#### DESCRIPTION OF THE TASK:
Give again exactly the lines that stretch from the one with "Protein N-terminus binding" to the end of the data below, including both of those lines and nothing else.

┌─ RECORDS PROVIDED

Clusters of the STRING functional association network
Organism: Cucumis sativus
Each line gives the genes, then the name.

Csa_7G019860, Csa_6G127980, Csa_6G484570, Csa_6G516620, Csa_5G027440, Csa_5G515050, Csa_6G523330, Csa_5G604940, Csa_5G636480, Csa_4G141210, Csa_4G049110, Csa_4G141240, Csa_3G077700, Csa_2G000850, Csa_2G034740, Csa_2G429050, Csa_2G381890, Csa_1G071250, Csa_1G571830 -> Mostly uncharacterized, incl. Non-specific lipid-transfer protein type 2, and Transcription factor PRE
Csa_7G019860, Csa_6G484570, Csa_6G516620, Csa_5G604940, Csa_5G636480, Csa_4G141210, Csa_2G000850, Csa_2G381890, Csa_1G071250, Csa_1G571830 -> Mixed, incl. Transcription factor PRE, and Glucokinase activity
Csa_6G513460, Csa_5G126710, Csa_5G223010, Csa_5G512910, Csa_4G013540, Csa_4G015750, Csa_4G268050, Csa_4G438550, Csa_4G619050, Csa_3G213510, Csa_3G154305, Csa_3G710760, Csa_2G059840, Csa_2G247610, Csa_2G271450, Csa_2G120970, Csa_1G042320, Csa_1G084310, Csa_1G575050, Csa_1G561380, Csa_1G257870 -> Cytosolic tRNA aminoacylation
Csa_7G019860, Csa_6G484570, Csa_5G604940, Csa_2G000850, Csa_2G381890 -> Mixed, incl. Transcription factor PRE, and Glucokinase activity
Csa_5G027440, Csa_5G515050, Csa_6G523330, Csa_3G077700, Csa_2G429050 -> Mixed, incl. Actin filament bundle, and Protein of unknown function (DUF642)
Csa_6G513460, Csa_5G126710, Csa_5G223010, Csa_5G512910, Csa_4G013540, Csa_4G015750, Csa_4G268050, Csa_3G213510, Csa_2G059840, Csa_2G247610, Csa_2G271450, Csa_2G120970, Csa_1G042320, Csa_1G084310, Csa_1G575050, Csa_1G561380 -> Selenoamino acid metabolism, and Methionyl/Leucyl tRNA synthetase
Csa_7G068560, Csa_7G354020, Csa_5G161850, Csa_4G114210, Csa_4G146240, Csa_1G032990 -> Mixed, incl. Regulation of nucleus size, and Non-specific lipid-transfer protein type 2
Csa_7G219790, Csa_6G404200, Csa_5G161340, Csa_4G083640, Csa_4G119770, Csa_4G293220, Csa_2G028500, Csa_2G070300, Csa_2G379990, Csa_2G380630, Csa_1G637440, Csa_1G538200 -> Mostly uncharacterized, incl. Transcription factor PRE, and Protein of unknown function (DUF642)
Csa_7G219790, Csa_5G161340, Csa_4G083640, Csa_4G293220, Csa_1G538200 -> Mixed, incl. MORF/ORRM1/DAG-like, and Hydrophobic seed protein domain
Csa_6G404200, Csa_4G119770, Csa_2G028500, Csa_2G379990, Csa_2G380630 -> Mixed, incl. Transcription factor PRE, and Protein of unknown function (DUF642)
Csa_5G126710, Csa_4G013540, Csa_4G015750, Csa_3G213510, Csa_2G247610, Csa_2G271450, Csa_2G120970, Csa_1G084310, Csa_1G575050, Csa_1G561380 -> Selenoamino acid metabolism
Csa_5G152260, Csa_3G368690, Csa_3G851880, Csa_2G027460, Csa_2G381700, Csa_1G005570 -> Mixed, incl. 3(2),5-bisphosphate nucleotidase activity, and Plant protein of unknown function
Csa_6G040570, Csa_6G046290, Csa_3G026660, Csa_2G361550, Csa_2G380590 -> Mixed, incl. Protein of unknown function DUF1195, and Hydrophobic seed protein domain
Csa_6G354370, Csa_5G161310, Csa_4G165900, Csa_3G176250, Csa_2G381630, Csa_1G045430 -> Mixed, incl. Regulation of cell wall pectin metabolic process, and Transcription factor PRE
Csa_4G013540, Csa_2G247610, Csa_2G120970, Csa_1G084310, Csa_1G561380 -> Aminoacyl-tRNA synthetase, class I, conserved site
Csa_6G452640, Csa_6G513520, Csa_6G491610, Csa_4G333620, Csa_3G134800, Csa_3G689790 -> Mixed, incl. Protein BIC, and Protein of unknown function (DUF642)
Csa_7G446820, Csa_6G087190, Csa_4G141230, Csa_3G104330, Csa_3G728130, Csa_2G021640 -> Mixed, incl. GPI-anchored protein At5g19230-like, and Plant non-specific lipid-transfer protein/Par allergen
Csa_6G089270, Csa_6G352870, Csa_5G161300, Csa_4G146250, Csa_4G329560, Csa_2G000220 -> Mixed, incl. Protein of unknown function DUF1666, and Non-specific lipid-transfer protein type 2
Csa_6G358710, Csa_5G161870, Csa_5G605070, Csa_3G149990, Csa_1G181380, Csa_1G711160 -> Mixed, incl. Phosphatidylcholine binding, and Xylanase inhibitor I-like
Csa_6G487580, Csa_3G632280, Csa_3G776900, Csa_1G024245, Csa_1G181530 -> Mixed, incl. Protein BIC, and Protein of unknown function (DUF1685)
Csa_7G048040, Csa_6G502580, Csa_4G665110, Csa_3G252450, Csa_1G423260 -> Mixed, incl. Protein of unknown function DUF1195, and C1 domain
Csa_7G073470, Csa_3G119620, Csa_3G785410, Csa_3G826700, Csa_1G045950 -> Mixed, incl. Protein of unknown function DUF1666, and VQ motif-containing protein 8/17/18/20/21/25
Csa_7G037510, Csa_7G298820, Csa_7G407590, Csa_6G490830, Csa_5G160140, Csa_5G418770, Csa_3G021150, Csa_4G664370, Csa_3G221740, Csa_2G380070 -> Mixed, incl. Nuclear migration along microfilament, and Protein BPS1
Csa_7G298820, Csa_6G490830, Csa_3G021150, Csa_3G221740, Csa_2G380070 -> Mixed, incl. Protein BPS1, and Hydrophobic seed protein domain
Csa_7G447720, Csa_4G342560, Csa_3G399450, Csa_3G819950, Csa_3G848880, Csa_3G816690, Csa_1G629110 -> Mixed, incl. Pentatricopeptide repeat-containing protein THA8L-like, and Protein of unknown function DUF1666
Csa_7G048070, Csa_6G091270, Csa_6G194680, Csa_6G198250, Csa_5G161890, Csa_6G516540, Csa_5G516820, Csa_5G650621, Csa_3G150000, Csa_3G027210, Csa_2G285940, Csa_2G277640, Csa_1G303705, Csa_1G175720, Csa_1G533440, Csa_1G264520, Csa_1G627480 -> Mostly uncharacterized, incl. Hydrophobic seed protein domain, and mTERF
Csa_5G161890, Csa_5G650621, Csa_3G150000, Csa_1G533440, Csa_1G627480 -> Xylanase inhibitor I-like, and PADRE domain
Csa_6G194680, Csa_6G516540, Csa_5G516820, Csa_2G285940, Csa_1G303705, Csa_1G264520 -> Mixed, incl. Protein storage vacuole membrane, and Zinc-binding domain, present in Dystrophin, CREB-binding protein.
Csa_7G193750, Csa_7G352430, Csa_6G056490, Csa_4G002550, Csa_4G006310, Csa_2G239390 -> Mixed, incl. Protein BPS1, and Zinc finger, ZZ-type superfamily
Csa_6G217470, Csa_5G606300, Csa_5G650580, Csa_5G650440, Csa_5G639470 -> Mixed, incl. Cell junction assembly, and Plant protein of unknown function
Csa_3G166290, Csa_1G071190, Csa_1G228960, Csa_1G265630, Csa_1G569235 -> Mixed, incl. Divergent subfamily of APPLE domains, and Hydrophobic seed protein domain
Csa_6G011700, Csa_6G095290, Csa_3G127060, Csa_2G345900, Csa_2G286540 -> Mixed, incl. Heavy metal-associated isoprenylated plant protein 4/7/8/17/18/19, and Response to freezing
Csa_7G238420, Csa_6G080360, Csa_6G148200, Csa_6G187980, Csa_6G327940, Csa_6G355440, Csa_6G410040, Csa_6G425130, Csa_6G494990, Csa_6G516520, Csa_6G505890, Csa_6G510240, Csa_6G511820, Csa_6G516640, Csa_5G638370, Csa_4G047960, Csa_5G571440, Csa_4G006290, Csa_4G290850, Csa_4G290210, Csa_4G364020, Csa_3G002445, Csa_4G646410, Csa_3G207340, Csa_3G384780, Csa_3G149380, Csa_3G122500, Csa_3G168390, Csa_3G730180, Csa_3G732510, Csa_3G462680, Csa_3G477700, Csa_3G736850, Csa_3G840400, Csa_3G734920, Csa_3G846050, Csa_2G239380, Csa_2G006820, Csa_2G292200, Csa_1G009590, Csa_1G023080, Csa_1G030690, Csa_1G042490, Csa_1G009900, Csa_1G196260, Csa_1G658520, Csa_1G635920 -> Mostly uncharacterized, incl. Fantastic Four domain, and Pla a 1-like
Csa_7G238420, Csa_6G080360, Csa_6G148200, Csa_6G187980, Csa_6G327940, Csa_6G355440, Csa_6G425130, Csa_6G494990, Csa_6G516520, Csa_6G505890, Csa_6G510240, Csa_6G511820, Csa_6G516640, Csa_4G047960, Csa_4G006290, Csa_4G290210, Csa_4G364020, Csa_3G002445, Csa_4G646410, Csa_3G207340, Csa_3G384780, Csa_3G149380, Csa_3G122500, Csa_3G168390, Csa_3G732510, Csa_3G462680, Csa_3G477700, Csa_3G736850, Csa_3G840400, Csa_3G846050, Csa_2G239380, Csa_2G006820, Csa_2G292200, Csa_1G009590, Csa_1G023080, Csa_1G030690, Csa_1G042490, Csa_1G009900, Csa_1G196260, Csa_1G658520, Csa_1G635920 -> Mostly uncharacterized, incl. Fantastic Four domain, and Pla a 1-like
Csa_7G238420, Csa_6G187980, Csa_6G327940, Csa_6G425130, Csa_6G494990, Csa_6G516520, Csa_6G511820, Csa_6G516640, Csa_4G364020, Csa_3G002445, Csa_4G646410, Csa_3G207340, Csa_3G384780, Csa_3G149380, Csa_3G122500, Csa_3G168390, Csa_3G732510, Csa_3G462680, Csa_3G477700, Csa_3G846050, Csa_2G006820, Csa_1G023080, Csa_1G030690, Csa_1G196260, Csa_1G635920 -> Mixed, incl. Fantastic Four domain, and Protein OCTOPUS-like
Csa_6G327940, Csa_6G425130, Csa_6G516520, Csa_6G511820, Csa_4G364020, Csa_3G384780, Csa_3G149380, Csa_3G122500, Csa_3G168390, Csa_3G732510, Csa_2G006820, Csa_1G023080, Csa_1G635920 -> Mixed, incl. Fantastic Four domain, and Transcription factor IBH1-like, bHLH domain
Csa_6G511820, Csa_4G364020, Csa_3G384780, Csa_2G006820, Csa_1G635920 -> Mixed, incl. YABBY protein, and Protein N-terminus binding
Csa_7G238420, Csa_6G187980, Csa_6G494990, Csa_6G516640, Csa_3G002445, Csa_4G646410, Csa_3G207340, Csa_3G462680, Csa_3G477700, Csa_3G846050, Csa_1G030690, Csa_1G196260 -> Mixed, incl. Protein BIG GRAIN 1-like, and FCS-Like Zinc finger 10/11
Csa_7G238420, Csa_6G516640, Csa_3G002445, Csa_4G646410, Csa_1G030690, Csa_1G196260 -> Mixed, incl. Protein BIG GRAIN 1-like, and Protein of unknown function, DUF573
Csa_6G187980, Csa_6G494990, Csa_3G207340, Csa_3G462680, Csa_3G477700, Csa_3G846050 -> Mixed, incl. FCS-Like Zinc finger 10/11, and Protein OCTOPUS-like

└─

#### TASK OUTPUT:
Csa_6G511820, Csa_4G364020, Csa_3G384780, Csa_2G006820, Csa_1G635920 -> Mixed, incl. YABBY protein, and Protein N-terminus binding
Csa_7G238420, Csa_6G187980, Csa_6G494990, Csa_6G516640, Csa_3G002445, Csa_4G646410, Csa_3G207340, Csa_3G462680, Csa_3G477700, Csa_3G846050, Csa_1G030690, Csa_1G196260 -> Mixed, incl. Protein BIG GRAIN 1-like, and FCS-Like Zinc finger 10/11
Csa_7G238420, Csa_6G516640, Csa_3G002445, Csa_4G646410, Csa_1G030690, Csa_1G196260 -> Mixed, incl. Protein BIG GRAIN 1-like, and Protein of unknown function, DUF573
Csa_6G187980, Csa_6G494990, Csa_3G207340, Csa_3G462680, Csa_3G477700, Csa_3G846050 -> Mixed, incl. FCS-Like Zinc finger 10/11, and Protein OCTOPUS-like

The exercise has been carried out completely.